Given records Block Start

# Biosynthesis of various antibiotics - Salegentibacter mishustinae
KEGG pathway smis00998
Organism: Salegentibacter mishustinae (Prokaryotes > Bacteria > Bacteroidota > Salegentibacter)
Class: Metabolism > Biosynthesis of other secondary metabolites

Reactions
* Anthraniloyl-CoA => 2-Methylquinolin-4-ol. Anthraniloyl-CoA + 2 Malonyl-CoA <=> 2-Methylquinolin-4-ol + 3 CO2 + 3 CoA (R12049, EC 2.3.1.-). Catalysed by acyl carrier protein: LDL76_04825, LDL76_14270, LDL76_14600.
* O-Phospho-L-serine => N-[(2S)-2-Amino-2-carboxyethyl]-L-glutamate. O-Phospho-L-serine + L-Glutamate <=> N-[(2S)-2-Amino-2-carboxyethyl]-L-glutamate + Orthophosphate (R11705, EC 2.5.1.140). Catalysed by N-(2-amino-2-carboxyethyl)-L-glutamate synthase: sbnA (LDL76_00590).

Compounds on the map
ATP; Pyruvate; Acetyl-CoA; L-Glutamate; 2-Oxoglutarate; Oxaloacetate; L-Aspartate; FMN; L-Arginine; L-Serine; Phosphoenolpyruvate; L-Ornithine; L-Tyrosine; Malonyl-CoA; D-Fructose 6-phosphate; Nitrite; D-Glucose 6-phosphate; Anthranilate; Isopentenyl diphosphate; 3-Phospho-D-glycerate; Chorismate; Prephenate; D-Erythrose 4-phosphate; Geranylgeranyl diphosphate; L-Aspartate 4-semialdehyde; trans,trans-Farnesyl diphosphate; O-Acetyl-L-serine; O-Phospho-L-serine; 3-(4-Hydroxyphenyl)pyruvate; Puromycin; Pentalenene; Anthraniloyl-CoA; 3-Phosphonopyruvate; Phosphonoacetaldehyde; L-2,3-Diaminopropanoate; N(omega)-Hydroxyarginine; 2-Hydroxyethylphosphonate; (S)-2-Hydroxypropylphosphonate; Fosfomycin; 3'-Keto-3'-deoxy-ATP; 3'-Keto-3'-deoxy-AMP; 3'-Amino-3'-deoxy-AMP; N6,N6,O-Tridemethylpuromycin-5'-phosphate; N-Acetyl-N6,N6,O-tridemethylpuromycin-5'-phosphate; N-Acetyl-N6,O-didemethylpuromycin-5'-phosphate; N-Acetyl-O-demethylpuromycin-5'-phosphate; N-Acetyl-O-demethylpuromycin; N-Acetylpuromycin; Hydroxyurea; Cycloserine; Fumagillin; Aurachin D; 3-Amino-4-hydroxybenzoate; Kanosamine; Kanosamine 6-phosphate; Terpentetriene; Terpentedienyl diphosphate; Pentalen-13-al; Pentalenolactone F; Pentalenolactone D; 1-Deoxy-11-oxopentalenate; Neopentalenolactone D; 1-Deoxy-11beta-hydroxypentalenate; 1-Deoxypentalenate; Pentalenate; Pentalenolactone; O-Ureido-L-serine; O-Ureido-D-serine; 3-Dehydro-D-glucose 6-phosphate; L-Dihydroanticapsin; L-Anticapsin; Bacilysin; 3-[(4R)-4-Hydroxycyclohexa-1,5-dien-1-yl]-2-oxopropanoate; N3-Fumaroyl-L-2,3-diaminopropanoate; Dapdiamide A; Dapdiamide B; Dapdiamide C; 3-{[(2E)-4-Amino-4-oxobut-2-enoyl]amino}-L-alanine; 3-[(1E,4R)-4-Hydroxycyclohex-2-en-1-ylidene]-2-oxopropanoate; (3E)-3-[(1R,5R,6S)-5-Hydroxy-7-oxabicyclo[4.1.0]heptan-2-ylidene]-2-oxopropanoate; 3-[(1R,2S,5R,6S)-5-Hydroxy-7-oxabicyclo[4.1.0]heptan-2-yl]-2-oxopropanoate; Terpentecin; Aurachin B; 4-Hydroxy-2-methyl-3-oxo-4-[(2E,6E)-farnesyl]-3,4-dihydroquinoline 1-oxide; Aurachin C; N-[(2S)-2-Amino-2-carboxyethyl]-L-glutamate; 8-Amino-8-demethylriboflavin; Roseoflavin; 8-Demethyl-8-(methylamino)riboflavin; 8-Demethyl-8-formylriboflavin 5'-phosphate; 8-Carboxy-8-demethylriboflavin 5'-phosphate; 8-Amino-8-demethylriboflavin 5'-phosphate; 2-Methylquinolin-4-ol; Aurachin B epoxide; Aurachin A; Cytidine 5'-{[hydroxy(2-hydroxyethyl)phosphonoyl]phosphate}; Cytidine 5'-({hydroxy[(S)-2-hydroxypropyl]phosphonoyl}phosphate); (2S)-2-Nitrobutanedioate; Cremeomycin; 3-Amino-2-hydroxy-4-methoxybenzoate; 3-Amino-2,4-dihydroxybenzoate; (+)-exo-beta-Bergamotene; Fumagillol; 5-Dehydrofumagillol; 5-Dehydro-6-demethoxyfumagillol; 5-Dehydro-6-demethoxy-6-hydroxyfumagillol; Prefumagillin; Dodecapentaenoyl-[acyl-carrier protein]

Drugs
* Puromycin (USAN)

Related pathways
* Glycolysis / Gluconeogenesis; Citrate cycle (TCA cycle); Pentose phosphate pathway; Arginine biosynthesis; Alanine, aspartate and glutamate metabolism; Glycine, serine and threonine metabolism; Phenylalanine, tyrosine and tryptophan biosynthesis; Terpenoid backbone biosynthesis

Given records Block End

■ **Required work**: Look through the entries and return each line that has the word "Salegentibacter" in it.

■ **Output below**:
# Biosynthesis of various antibiotics - Salegentibacter mishustinae
Organism: Salegentibacter mishustinae (Prokaryotes > Bacteria > Bacteroidota > Salegentibacter)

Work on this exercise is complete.